FICHE QUESTION
13ème législature
Question N° : 31558  de  M.   Le Fur Marc ( Union pour un Mouvement Populaire - Côtes-d'Armor ) QE
Ministère interrogé :  Santé, jeunesse, sports et vie associative
Ministère attributaire :  Santé, jeunesse, sports et vie associative
Question publiée au JO le :  30/09/2008  page :  8318
Réponse publiée au JO le :  11/11/2008  page :  9825
Rubrique :  pharmacie et médicaments
Tête d'analyse :  médicaments
Analyse :  isotretinoïne. dangers. information des médecins
Texte de la QUESTION : M. Marc Le Fur attire l'attention de Mme la ministre de la santé, de la jeunesse, des sports et de la vie associative sur les risques sanitaires liés à l'administration de traitements contre l'acné à base d'isotretinoïne.

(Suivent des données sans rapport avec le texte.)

Column: pr4c00606_si_003.xlsx-2-Gene_Names
Genes (1261): A2M AAMDC AARS1 AATF ABCF1 ABCF2 ABCF3 ACACA ACBD3 ACIN1 ACLY ACOT7 ACP1 ACSL3 ACSL4 ACTB ACTBL2 ACTC1 ACTG1 ACTL8 ACTN1 ACTN2 ACTN4 ACTR2 ACTR3 ACTR8 ADAR ADNP ADRM1 AFP AHCTF1 AHCY AHCYL1 AHCYL2 AHNAK AHSA1 AHSG AIP AKAP8 ALB ALDOA ALDOC ALYREF ANOS1 ANXA1 ANXA11 ANXA2 AP1B1 AP2B1 AP3D1 APEX1 API5 APOA4 APOBEC3B APOC3 APOL2 APRT AQR ARAP1 ARF4 ARFGAP1 ARFIP2 ARGLU1 ARHGDIA ARHGEF1 ARHGEF2 ARID1A ARL6IP4 ARL6IP5 ARL6IP6 ARMC6 ARPC1B ASAP2 ASCC2 ASH2L ASNS ASPH ATG3 ATIC ATP6V1A ATXN2L B2M BABAM1 BAG2 BAG3 BAG6 BASP1 BAZ1A BAZ2A BCLAF1 BIN2 BLVRB BMS1 BOP1 BRD4 BRIX1 BTF3 BYSL BZW1 C19orf33 C1QBP C3 CACYBP CAD CALD1 CAP1 CAPNS1 CAPRIN1 CAPZB CAVIN1 CBR3 CBX3 CBX5 CCAR1 CCAR2 CCDC86 CCN1 CCN2 CCNK CCNT1 CCT2 CCT3 CCT4 CCT7 CCT8 CD2BP2 CD59 CDC37 CDC5L CDC73 CDH2 CDK1 CDK11B CDK17 CDK6 CDK9 CDKN2AIP CDV3 CEBPZ CELF1 CEMIP2 CENPB CFI CFL1 CHAF1B CHAMP1 CHD1 CHD3 CHD4 CHERP CHMP4A CHMP4B CHTF18 CIAPIN1 CKAP4 CLASRP CLEC3B CLIC1 CLINT1 CLK3 CLNS1A CLTC CMPK1 CMSS1 CMTR1 CNBP CNN2 CNN3 CNP COASY COIL COL12A1 COL1A1 COL1A2 COL2A1 COL5A1 COL6A1 COL7A1 COPA COPB1 COPB2 COPG1 COPZ1 CORO1B CORO1C CP CPNE7 CPSF1 CPSF2 CPSF4 CPSF6 CPSF7 CRIP2 CRKL CRNKL1 CROCC2 CSDE1 CSE1L CSNK1A1 CSNK2B CSRP1 CSTF1 CSTF2 CSTF2T CSTF3 CTBP1 CTBP2 CTDP1 CTNNA1 CTNNBL1 CTNND1 CTR9 CTSB CTTN DAD1 DAXX DAZAP1 DBN1 DBNL DCAF13 DDB2 DDX1 DDX10 DDX17 DDX18 DDX19A DDX19B DDX20 DDX21 DDX23 DDX24 DDX27 DDX39A DDX39B DDX3X DDX3Y DDX41 DDX42 DDX46 DDX5 DDX50 DDX52 DDX54 DDX56 DDX6 DEK DHCR7 DHRS2 DHX15 DHX16 DHX30 DHX36 DHX38 DHX9 DIDO1 DIS3 DKC1 DMAP1 DNAJA1 DNAJA2 DNAJB1 DNAJB6 DNM1L DNM2 DNMT1 DNTTIP2 DOCK7 DOCK8 DPF2 DPY30 DPYSL2 DPYSL3 DR1 DSC1 DSG1 DSP DSTN DTX3L DTYMK EBNA1BP2 EDC3 EDC4 EDF1 EEF1A1 EEF1D EEF1G EEF2 EFEMP1 EFHD2 EFTUD2 EGFR EHD3 EHD4 EHMT1 EIF2A EIF2AK2 EIF2S2 EIF2S3 EIF3A EIF3B EIF3CL EIF3D EIF3F EIF3J EIF4A1 EIF4A3 EIF4B EIF4E EIF4G1 EIF4G2 EIF4H EIF5A EIF5B ELAC2 ELAVL1 ELF1 ELOB ELOVL1 EMD ENO1 EP400 EPB41L3 EPPK1 ERH ERO1A ESYT1 ETV6 EWSR1 EXOSC10 EXOSC9 EZR F13A1 F2 FAM120A FAM169A FAM50A FASN FBL FBXO7 FDXR FEN1 FHL1 FHOD1 FIGNL1 FIP1L1 FLG2 FLNA FLNB FLNC FMR1 FN1 FNDC3B FOSL2 FOXK1 FSCN1 FSTL1 FTSJ3 FUBP1 FUBP3 FUS FXR1 FXR2 G3BP1 G3BP2 G6PD GALE GAPDH GART GAS6 GATAD2A GATAD2B GC GCN1 GFPT2 GIGYF2 GIPC1 GLE1 GLRX3 GNL2 GNL3 GNL3L GPATCH8 GPKOW GPS2 GRWD1 GSK3B GSN GSPT1 GSR GSTM3 GSTP1 GTF2A1 GTF2E1 GTF2F1 GTF2F2 GTF2I GTF3C1 GTF3C3 GTF3C4 GTF3C5 GTPBP4 H1-2 H1-4 H2AX H2BC12 HBD HBE1 HBS1L HCFC1 HDAC1 HDAC2 HDGF HDLBP HEATR1 HELB HLA-A HLA-B HLA-C HLA-G HLTF HM13 HMGB1 HMGB2 HNRNPA0 HNRNPA1 HNRNPA2B1 HNRNPA3 HNRNPAB HNRNPC HNRNPCL3 HNRNPD HNRNPDL HNRNPF HNRNPH1 HNRNPH2 HNRNPH3 HNRNPK HNRNPL HNRNPLL HNRNPM HNRNPR HNRNPU HNRNPUL1 HNRNPUL2 HRNR HSP90AA1 HSP90AB1 HSPA1B HSPA4 HSPA8 HSPA9 HSPBP1 HSPE1 HSPH1 HTATSF1 HUWE1 IDH1 IFI16 IFI44 IFIH1 IFIT1 IFIT2 IFIT3 IGF2 IGF2BP1 IGF2BP2 IGF2BP3 IGFBP2 IK IL1B ILF3 ILK IMPDH1 IMPDH2 INTS1 INTS10 INTS13 INTS3 INTS4 INTS5 INTS6 INTS7 IPO4 IPO7 IQGAP1 IRF2BP1 IRF2BP2 IRF2BPL IRF9 ISG15 ISY1 ITIH2 IWS1 JPT1 JPT2 JUN JUNB JUP KDM1A KDM2A KHDRBS1 KHSRP KIF4A KIF5A KIF5B KIFC1 KLC1 KPLCE KPNA1 KPNA2 KPNA3 KPNA4 KPNA6 KPNB1 KRI1 KRR1 KRT1 KRT10 KRT13 KRT14 KRT15 KRT16 KRT17 KRT18 KRT2 KRT3 KRT4 KRT5 KRT6A KRT6B KRT74 KRT77 KRT78 KRT8 KRT81 KRT84 KRT9 LARP4 LARP7 LAS1L LASP1 LBR LCP1 LDHB LEMD2 LGALS1 LIG1 LIG3 LIMA1 LIMS1 LMNA LMNB1 LMNB2 LMO7 LOXL2 LPP LPXN LRRC47 LRRC59 LRWD1 LSG1 LSM12 LSM3 LTF LUC7L LUC7L2 LUC7L3 LUZP1 LYAR LYPLA2 MAD1L1 MAGEB2 MAGED1 MAGOHB MAK16 MAP1B MAP2 MAP4 MAP7D1 MAPRE1 MARK2 MARS1 MASTL MAT2A MATR3 MBD2 MBNL1 MCCC1 MCM2 MCM3 MCM3AP MCM4 MCM5 MCM6 MCM7 MCMBP MDN1 MED15 MEIOB MEPCE METAP1 MKI67 MLKL MMP14 MMP2 MPHOSPH10 MRC2 MRE11 MSH2 MSH6 MSN MTA1 MTA2 MTHFD1 MTREX MX1 MX2 MYBBP1A MYEF2 MYH9 MYL12B MYLK MYO1C MYO6 MYO7A NACA NACA2 NACC1 NANS NAP1L1 NAP1L4 NAT10 NCAPG NCAPH NCDN NCOA5 NCOR2 NECAP2 NEDD4L NEFL NEK7 NELFB NELFE NFKB1 NFKB2 NFYC NGDN NHERF1 NHP2 NIFK NKAP NKRF NNMT NOB1 NOC2L NOC3L NOL10 NOL11 NOL6 NOL9 NOLC1 NONO NOP14 NOP2 NOP56 NOP58 NOSIP NPLOC4 NPM1 NPM3 NQO1 NR3C1 NSF NSFL1C NSUN2 NTPCR NUBP1 NUCLEOLIN NUDC NUDCD1 NUDCD2 NUDT21 NUDT5 NUMA1 NUP107 NUP133 NUP153 NUP155 NUP188 NUP205 NUP214 NUP35 NUP43 NUP50 NUP54 NUP58 NUP62 NUP93 NUP98 OAS2 OGFR OGT OLA1 OTUB1 OTUD4 OXSR1 PABPC1 PABPC4 PABPN1 PAF1 PAGE5 PAICS PAIP1 PAK2 PALLD PAPSS1 PARK7 PARN PARP1 PARP14 PARP9 PARVA PAWR PBRM1 PC PCBP1 PCBP2 PCBP3 PCCA PCCB PCNP PCOLCE2 PCYT1A PCYT1B PDAP1 PDCD11 PDCD5 PDCD6IP PDLIM1 PDLIM5 PDLIM7 PDS5A PDS5B PELO PELP1 PES1 PFDN2 PFKL PFKP PGAM1 PHC2 PHF5A PHGDH PKM PLAA PLAT PLAU PLEC PLEKHA1 PLIN3 PLRG1 PLSCR1 PML PNN POGZ POLD1 POLDIP3 POLR1A POLR1G POLR2A POM121 POP1 PPA1 PPAN PPFIBP1 PPIA PPID PPIG PPM1G PPP1CA PPP1CB PPP1CC PPP1R13L PPP1R21 PPP1R7 PPP2R1A PRCC PRDX1 PRDX2 PRDX6 PRF1 PRKAA1 PRKDC PRMT1 PRNP PRP4K PRPF19 PRPF3 PRPF31 PRPF38A PRPF38B PRPF4 PRPF40A PRPF6 PRPF8 PRPS1 PRPS1L1 PRPS2 PRSS23 PSAP PSMC1 PSMC2 PSMC3 PSMC4 PSMC5 PSMC6 PSMD11 PSMD14 PSMD2 PSMD4 PSMD9 PSME3 PSME3IP1 PSPC1 PSTPIP2 PTBP1 PTBP3 PTGES3 PTPN14 PTPRU PUF60 PUM3 PWP2 PWWP3B PXN PZP QKI QRICH1 RAB10 RAB13 RAB15 RAB7A RAC2 RACK1 RAD23B RAD50 RAE1 RALY RAMAC RAN RANBP1 RANBP2 RANGAP1 RAVER1 RB1 RBBP4 RBBP6 RBBP7 RBFOX2 RBM10 RBM12 RBM12B RBM14 RBM15 RBM17 RBM19 RBM22 RBM25 RBM27 RBM3 RBM33 RBM39 RBM4 RBM5 RBMS1 RBMS2 RBMX RBMXL1 RBP4 RCC1 RECQL RELA REXO2 RFC1 RFC2 RFC3 RFC4 RFC5 RHOC RIC8A RIF1 RIGI RING1 RNF20 RNF213 RNF40 RNH1 RNMT RNPS1 ROR1 RPA1 RPA2 RPF2 RPL10 RPL11 RPL12 RPL13 RPL13A RPL14 RPL15 RPL17 RPL18 RPL18A RPL19 RPL21 RPL22 RPL23 RPL23A RPL24 RPL26 RPL27A RPL28 RPL29 RPL3 RPL30 RPL31 RPL32 RPL38 RPL4 RPL5 RPL6 RPL7 RPL7A RPL7L1 RPL8 RPP30 RPS10 RPS11 RPS12 RPS13 RPS14 RPS15 RPS16 RPS18 RPS2 RPS20 RPS21 RPS25 RPS27 RPS27A RPS3 RPS3A RPS4X RPS5 RPS6 RPS6KA3 RPS7 RPS8 RPS9 RPSA2 RRBP1 RRP1 RRP12 RRP1B RRP7A RRP8 RRS1 RSL1D1 RSRC2 RTF2 RTN4 RTRAF RUNX3 RUVBL1 RUVBL2 S100A11 S100A16 S100A8 S100A9 SAFB SAMD9 SAMHD1 SAR1B SARNP SART1 SART3 SCAF8 SCFD1 SCRN1 SCYL2 SEC13 SEC22B SEC23B SEC23IP SEC24A SEC24C SEC31A SEH1L SENP3 SEPTIN11 SEPTIN2 SEPTIN7 SEPTIN9 SERBP1 SERPINB2 SERPINC1 SERPINE1 SERPINF2 SET SETSIP SF1 SF3A1 SF3A2 SF3A3 SF3B1 SF3B2 SF3B4 SF3B6 SFPQ SH3GL1 SH3GLB1 SH3KBP1 SLC16A3 SLC25A3 SLC25A5 SLFN5 SLTM SMAD9 SMARCA1 SMARCA2 SMARCA4 SMARCA5 SMARCAL1 SMARCB1 SMARCC1 SMARCC2 SMARCD1 SMARCD2 SMARCE1 SMC1A SMC2 SMCHD1 SMNDC1 SMTN SND1 SNRNP200 SNRNP40 SNRNP70 SNRPA SNRPA1 SNRPB SNRPC SNRPD1 SNRPD2 SNRPD3 SNRPE SNW1 SNX1 SNX17 SNX27 SON SP100 SPART SPATS2L SPP2 SPTAN1 SPTBN1 SQSTM1 SREK1 SRI SRP14 SRP68 SRPK3 SRPRA SRRM1 SRRM2 SRRT SRSF10 SRSF11 SRSF2 SRSF3 SRSF6 SRSF7 SRSF9 SS18 SSB SSRP1 ST13 STAT1 STAT2 STAT3 STAT6 STIP1 STK26 STRAP SUB1 SUGP2 SUGT1 SUMO3 SUN1 SUN2 SUPT16H SUPT5H SUPT6H SURF4 SYMPK SYNCRIP SYNPO SYTL4 TAF15 TAGLN TAGLN2 TAP2 TARDBP TAX1BP3 TBC1D15 TBL1XR1 TBL3 TCEA1 TCERG1 TCOF1 TCP1 TEX10 TF TFIP11 TGM2 THBS1 THOC2 THRAP3 TIAL1 TIMP2 TIPRL TJP2 TLE3 TLN1 TLN2 TMEM201 TMEM33 TMEM97 TMPO TMSB10 TMX1 TNFRSF10B TNFSF10 TNIK TNPO1 TNS1 TOM1 TOMM34 TOP1 TOP2A TOP2B TOR1AIP1 TOX4 TP53BP1 TPD52L2 TPI1 TPM1 TPM3 TPM4 TPR TRA2B TRAP1 TRIM22 TRIM25 TRIM28 TRIM33 TRIP12 TRIP13 TRIP6 TRMT1L TRMT2A TRPS1 TSG101 TSLIG3B TSR1 TTC1 TTLL12 TUBA1C TUBA3C TUBA4A TUBB TUBB2A TUBB3 TUBB4A TUBB4B TUBB6 TUFM U2AF1 U2AF2 U2SURP UBA1 UBA6 UBAP2L UBE2M UBQLN1 UBR5 UBR7 UBTF UBXN1 UCHL3 UCK1 UGDH UHRF1 UHRF2 UMPS UNC45A UPF1 URB1 USP14 USP5 USP7 UTP14A UTP18 UTP20 UTP3 VARS1 VCL VIM VTA1 WAPL WARS1 WBP11 WDR18 WDR3 WDR36 WDR43 WDR46 WDR75 WRNIP1 WTAP XAB2 XPO1 XRCC5 XRCC6 XRN1 XRN2 YARS1 YBX1 YBX3 YLPM1 YTHDC1 YWHAE YWHAQ YWHAZ ZC3H14 ZC3H18 ZC3HAV1 ZC3HC1 ZCCHC17 ZFR ZMYM4 ZMYND8 ZNF207 ZNF326 ZNF384 ZNF592 ZNF598 ZNF638 ZRANB2 ZYX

Cette substance serait à l'origine, selon l'association des victimes de « roaccutane et génériques », de phénomènes dépressifs chez certains adolescents traités pour l'acné. Selon une étude réalisée par deux praticiens hospitaliers du CHU de Nantes et de l'hôpital Tenon de Paris, il conviendrait, avant de prescrire l'isotretinoïne, que les dermatologues se renseignent sur d'éventuels antécédents de dépression ou de troubles psychiatriques sur leurs jeunes patients. Il lui demande si ses services disposent d'informations complémentaires sur l'isotrétinoïne et les mesures de précaution qu'entend prendre le ministère dans l'intérêt des jeunes et de leurs parents.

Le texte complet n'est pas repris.